Meet Neagu Andrei
Autobiography
My name is Neagu Andrei, and before I am an artist, a producer, or a name on a lineup, I am simply a human being. A normal one. I come from a loving, supportive family. I have pets waiting for me at home. I have close friends, simple passions, and a deep need to feel alive. Music didn’t make me who I am — it revealed who I already was.
The beginning – hearing before knowing
I didn’t grow up with music theory. I didn’t know scales, chords, or instruments. What I had was my ear.
From a very young age, I could hear when something was wrong and when it was right. I didn’t know why, I just felt it. I connected sounds instinctively. I followed feeling instead of rules. I failed constantly, but I never stopped. My real introduction to music production came through my brother. I owe him more than I can ever put into words. Because of him, I discovered FL Studio, my first DAW. That moment quietly changed the direction of my entire life. I didn’t realize it at the time, but that software became my first instrument. I spent countless hours experimenting, breaking things, rebuilding them, starting over. I didn’t have structure, I had obsession. And that obsession kept me going.
XTEELRO – the messy phase
Before I was Neagu Andrei, I was XTEELRO. I was a DJ on SoundCloud, posting everything I made — honestly, most of it was terrible. But it mattered. Every bad track was a step forward. Every upload was proof that I wasn’t afraid to try. I don’t regret that phase. I don’t hide it. Without those mistakes, there would be no growth. That chaos was necessary. Until I was about 15 or 16, I didn’t know music theory at all. I couldn’t play an instrument properly. Everything I created came from instinct. I built sound by ear alone. I trusted feeling over knowledge and surprisingly, it worked. When I finally started learning theory, something clicked: I wasn’t starting from zero. I was naming things I already felt. Theory didn’t limit me. It refined me.
Finding my workflow
I worked in FL Studio for a long time, and I still respect it deeply. I didn’t leave because it was limiting — I can do just as much there.
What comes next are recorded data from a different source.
- ADP + tdcm => ATP + tmcm + Trehalose in the cytosol. TDCM_FREE_reverse, no gene assigned.
- Phosphoenolpyruvate + Trehalose + 2.24007e-06 Pseudo-metabolite representing the preotein pool => Pyruvate + alpha,alpha'-Trehalose 6-phosphate in the cytosol. trehalose via PEP:Pyr, encoded by Cgl1933.
- H2O + alpha,alpha'-Trehalose 6-phosphate => D-Glucose 6-phosphate + D-Glucose in the cytosol. trehalose-6-phosphate hydrolase (EC 3.2.1.93), no gene assigned.
- D-Glucose 6-phosphate + 0.00534568 Pseudo-metabolite representing the preotein pool => 1D-myo-Inositol 1-phosphate in the cytosol. inositol-3-phosphate synthase (EC 5.5.1.4), encoded by CGL_RS14930.
- H2O + 1D-myo-Inositol 1-phosphate + 7.38237e-05 Pseudo-metabolite representing the preotein pool => myo-Inositol + Phosphate in the cytosol. myo-inositol 1-phosphatase (EC 3.1.3.25), encoded by Cgl1909.
- myo-Inositol + NAD+ + 0.00069791 Pseudo-metabolite representing the preotein pool => 2-Inosose + H+ + NADH in the cytosol. myo-inositol 2-dehydrogenase (EC 1.1.1.18), encoded by CGL_RS00860.
- 2-Inosose => H2O + 3D-(3,5/4)-Trihydroxycyclohexane-1,2-dione in the cytosol. myo-inosose-2 dehydratase (EC 4.2.1.44), encoded by CGL_RS00855.
- H2O + 3D-(3,5/4)-Trihydroxycyclohexane-1,2-dione => 5-Deoxy-D-glucuronate in the cytosol. THcHDO hydrolase (EC 3.7.1.22), encoded by Cgl0162.
- 5-Deoxy-D-glucuronate => 5-dehydro-2-deoxy-D-gluconate in the cytosol. 5-deoxy-glucuronate isomerase (EC 5.3.1.30), encoded by iolB.
- ATP + 5-dehydro-2-deoxy-D-gluconate => 6-Phospho-5-dehydro-2-deoxy-D-gluconate + ADP in the cytosol. 5-dehydro-2-deoxygluconokinase (EC 2.7.1.92), encoded by Cgl0158.
- 5-dehydro-2-deoxy-D-gluconate => 5-Deoxy-D-glucuronate in the cytosol. D5GIS_reverse, encoded by iolB.
- H2O + 3D-(3,5/4)-Trihydroxycyclohexane-1,2-dione => 2-Inosose in the cytosol. MI2DHT_reverse, encoded by CGL_RS00855.
- 2-Inosose + H+ + NADH + 0.00069791 Pseudo-metabolite representing the preotein pool => myo-Inositol + NAD+ in the cytosol. MI2DH_reverse_num1, encoded by CGL_RS00860.
- myo-Inositol + NAD+ + 0.000168636 Pseudo-metabolite representing the preotein pool => 2-Inosose + H+ + NADH in the cytosol. myo-inositol 2-dehydrogenase (EC 1.1.1.18), encoded by CGL_RS10470.
- 2-Inosose + H+ + NADH + 0.000168636 Pseudo-metabolite representing the preotein pool => myo-Inositol + NAD+ in the cytosol. MI2DH_reverse_num2, encoded by CGL_RS10470.
- myo-Inositol + NAD+ + 0.000173489 Pseudo-metabolite representing the preotein pool => 2-Inosose + H+ + NADH in the cytosol. myo-inositol 2-dehydrogenase (EC 1.1.1.18), encoded by iolG.
- 2-Inosose + H+ + NADH + 0.000173489 Pseudo-metabolite representing the preotein pool => myo-Inositol + NAD+ in the cytosol. MI2DH_reverse_num3, encoded by iolG.
- myo-Inositol + NAD+ + 0.000182101 Pseudo-metabolite representing the preotein pool => 2-Inosose + H+ + NADH in the cytosol. myo-inositol 2-dehydrogenase (EC 1.1.1.18), encoded by CGL_RS15235.
- 2-Inosose + H+ + NADH + 0.000182101 Pseudo-metabolite representing the preotein pool => myo-Inositol + NAD+ in the cytosol. MI2DH_reverse_num4, encoded by CGL_RS15235.
- H2O + 1D-myo-Inositol 1-phosphate + 7.47704e-05 Pseudo-metabolite representing the preotein pool => myo-Inositol + Phosphate in the cytosol. myo-inositol 1-phosphatase (EC 3.1.3.25), encoded by CGL_RS10395.
- D-Glucose 6-phosphate + 0.000115708 Pseudo-metabolite representing the preotein pool => D-Glucose 1-phosphate in the cytosol. PGMT_reverse, encoded by pgm.
- D-Glucose 1-phosphate + H+ + UTP + 8.76369e-05 Pseudo-metabolite representing the preotein pool => Diphosphate + UDPglucose in the cytosol. UTP-glucose-1-phosphate uridylyltransferase (irreversible) (EC 2.7.7.9), encoded by CGL_RS01885.
- H2O + UDPglucose + 2.66199e-05 Pseudo-metabolite representing the preotein pool => D-Glucose 1-phosphate + 2 H+ + UMP in the cytosol. UDPglucose pyrophosphohydrolase (EC 3.6.1.45), encoded by Cgl0276.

I moved because Studio One gave me a workflow that fit the way my mind works. Later, Ableton Live became another creative space for me. For me, a DAW isn’t just software. It’s a mental environment. If it doesn’t let me breathe, I can’t create.
The man behind the sound
Outside of music, I live a normal life. I have a dog and a cat, and I’ve had many cats throughout my life. Animals ground me. They remind me what matters. I love football. I play it, I watch it, I feel it. I love sports in general. I love adrenaline, anything that makes me feel alive. Karting was something I enjoyed deeply, but football has always been closest to my heart. I have close friends. Real ones. I don’t try to stand out in everyday life. I don’t chase attention. I just want to be real. I love learning. I genuinely enjoy school. I watch documentaries, I ask questions, I absorb information. I’m a talkative person, but more than that, I’m curious. I want to understand people, and I think that’s why music fits me so well.
The first concert – a moment I never imagined
In 2024, at Laminor Arena, I performed my first concert. I never thought I would be there. Not once. Not even in my wildest dreams. When I stepped on stage and started performing, I wasn’t prepared for what happened next. People were shouting. Phones were up. Flashlights everywhere. My brother and his wife were there — I had listed them as my managers just so they could enter for free and witness the moment. My friend John was there too. And when my performance ended and it was time to leave the stage, I started crying. I didn’t want to leave. That moment felt unreal.
Family, pride, and validation
That same day, my parents weren’t sure they would make it to the concert. They weren’t fully convinced how far music could take me. But they came anyway. They stood behind the fence, outside the paid area. My mother filmed everything. She sent me messages. And after I finished performing, she told me she was proud of me. In that moment, it felt like God placed a hand on my head. Like every late night, every doubt, every sacrifice was finally acknowledged. The success came fast. Faster than I ever expected. But I don’t make music for success. I make it because I love it.
What music truly is to me
Music isn’t business to me. It isn’t money, fame, houses, or status.
Music is emotion.
It’s how we understand each other without speaking. It’s how different people, with different lives and perspectives, feel something together. Music turns strangers into family. I would make music even if I earned nothing from it. Even if I struggled. Because it gives me happiness, real happiness. If I had a hundred lives, I would choose the same one every time.
I would still be Neagu Andrei. Still chasing sound. Still choosing passion over comfort. Still wanting a simple life where I do what I love and sleep knowing I’m honest with myself. I don’t want more. I just want to be happy doing what I was meant to do.